Paper: PMC9734053
Gene lists read by software from the paper's tables and supplementary files (Rummagene). Names were converted to human gene symbols, whatever the organism studied; row order is not kept.

Column: 41380_2022_1710_MOESM1_ESM.xlsx-STable1_SNPs_v7-Unnamed_6
Caption: associations. Supplementary Figs. 1–7 show Manhattan plots of all genomic associations and Supplementary Table **S1**  Supplementary tables S1-S6
Genes (36): ACTN2, AGXT2, ALS2, APOC1, CALN1, CDH18, CHODL, DRC4, ETV6, FNDC3B, GLT8D1, GNL3, ITIH1, ITIH3, ITIH4, MPPED1, NECTIN2, NEK4, NT5DC2, PBRM1, PCDH15, PCIF1, PRKAG2, PTPRK, RBFOX1, RFX3, RGS7BP, RUNX1T1, SPCS1, SPIRE2, STAB1, TAGLN3, TOMM40, UQCC5, ZFP36L1, ZNF335

Column: 41380_2022_1710_MOESM1_ESM.xlsx-STable2MAGMA_Gene-based_results-Unnamed_1; 41380_2022_1710_MOESM1_ESM.xlsx-STable2MAGMA_Gene-based_results-Unnamed_10
Caption: associations. Supplementary Figs. 1–7 show Manhattan plots of all genomic associations and Supplementary Table **S1**  Supplementary tables S1-S6
Genes (15): AGXT2, APOC1, CALN1, GLT8D1, GNL3, ITIH1, ITIH3, ITIH4, MUSTN1, NEK4, NT5DC2, PBRM1, STAB1, TOMM40, UQCC5

Column: 41380_2022_1710_MOESM1_ESM.xlsx-STable5Functionality_of_the_SNP-Unnamed_3
Caption: associations. Supplementary Figs. 1–7 show Manhattan plots of all genomic associations and Supplementary Table **S1**  Supplementary tables S1-S6
Genes (8): APOC1, CDH18, ITIH1, ITIH4, NT5DC2, PBRM1, PCDH20, STAB1

Column: 41380_2022_1710_MOESM1_ESM.xlsx-STable5Functionality_of_the_SNP-Unnamed_20
Caption: associations. Supplementary Figs. 1–7 show Manhattan plots of all genomic associations and Supplementary Table **S1**  Supplementary tables S1-S6
Genes (7): DUSP7, GLT8D1, GLYCTK, GNL3, ITIH4, POC1A, PPM1M

Column: 41380_2022_1710_MOESM1_ESM.xlsx-STable6Chromatin-chromatin_inte-Unnamed_16; 41380_2022_1710_MOESM1_ESM.xlsx-STable6Chromatin-chromatin_inte-Unnamed_17
Caption: associations. Supplementary Figs. 1–7 show Manhattan plots of all genomic associations and Supplementary Table **S1**  Supplementary tables S1-S6
Genes (10): CDH18, CLPTM1, PBRM1, PPM1M, PVR, RBM5, SFMBT1, SPCS1, TDRD3, ZNF225

Column: 41380_2022_1710_MOESM1_ESM.xlsx-STable7SPrediXcan-Unnamed_2
Caption: associations. Supplementary Figs. 1–7 show Manhattan plots of all genomic associations and Supplementary Table **S1**  Supplementary tables S1-S6
Genes (53): ARSA, BSG, CANX, CYSTM1, DRC4, DRICH1, GLYCTK, GNL3, GPX1, INKA1, IP6K1, ITIH4, KLHDC8B, KNOP1, MC1R, MCL1, ME3, MMP19, MST1, MST1R, MUSTN1, NEK6, NFYB, NMNAT3, PCBP4, PCDHA10, PDZD8, PLTP, POC1A, PTPRK, RAB11FIP5, RAD17, RBM6, RELT, RNF123, SDC4, SEMA3F, SFMBT1, SLC18A2, SLC9A8, SMIM30, SMYD5, SNX21, SPCS1, SRA1, STIMATE, SYNE2, TET2, TLCD2, TMEM184B, UBA7, VSX1, ZNF749

Column: 41380_2022_1710_MOESM1_ESM.xlsx-STable8_SNPs_combined_analysis-Unnamed_7
Caption: associations. Supplementary Figs. 1–7 show Manhattan plots of all genomic associations and Supplementary Table **S1**  Supplementary tables S1-S6
Genes (16): CALN1, CDH18, CHODL, FNDC3B, GRIK2, HEATR1, ITIH3, NRXN1, NT5DC2, OLFM3, OTULIN, PBRM1, SOX13, STAB1, THSD7B, TOMM40

Column: 41380_2022_Article_1710.nxml--Unnamed_6
Caption: memory tests used in the different cohorts, we performed sample-size based meta-analyses using METAL [2**1**]  Meta-analyses results of lead SNPs for verbal short-term memory, paragraph recall, and verbal learning in discovery, replication, and combined samples (N = 53,637)Nearby geneNT5DC2STAB1ITIH4CDH18APOC1−“−PVRL2
Genes (6): APOC1, CDH18, ITIH4, NECTIN2, NT5DC2, STAB1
----------------------------------------
Each line from the one holding "Column: 41380_2022_Article_1710.nxml--Unnamed_6" through the last line of the data is to be transcribed exactly, with nothing else added.

== Finished exercise ==
Column: 41380_2022_Article_1710.nxml--Unnamed_6
Caption: memory tests used in the different cohorts, we performed sample-size based meta-analyses using METAL [2**1**]  Meta-analyses results of lead SNPs for verbal short-term memory, paragraph recall, and verbal learning in discovery, replication, and combined samples (N = 53,637)Nearby geneNT5DC2STAB1ITIH4CDH18APOC1−“−PVRL2
Genes (6): APOC1, CDH18, ITIH4, NECTIN2, NT5DC2, STAB1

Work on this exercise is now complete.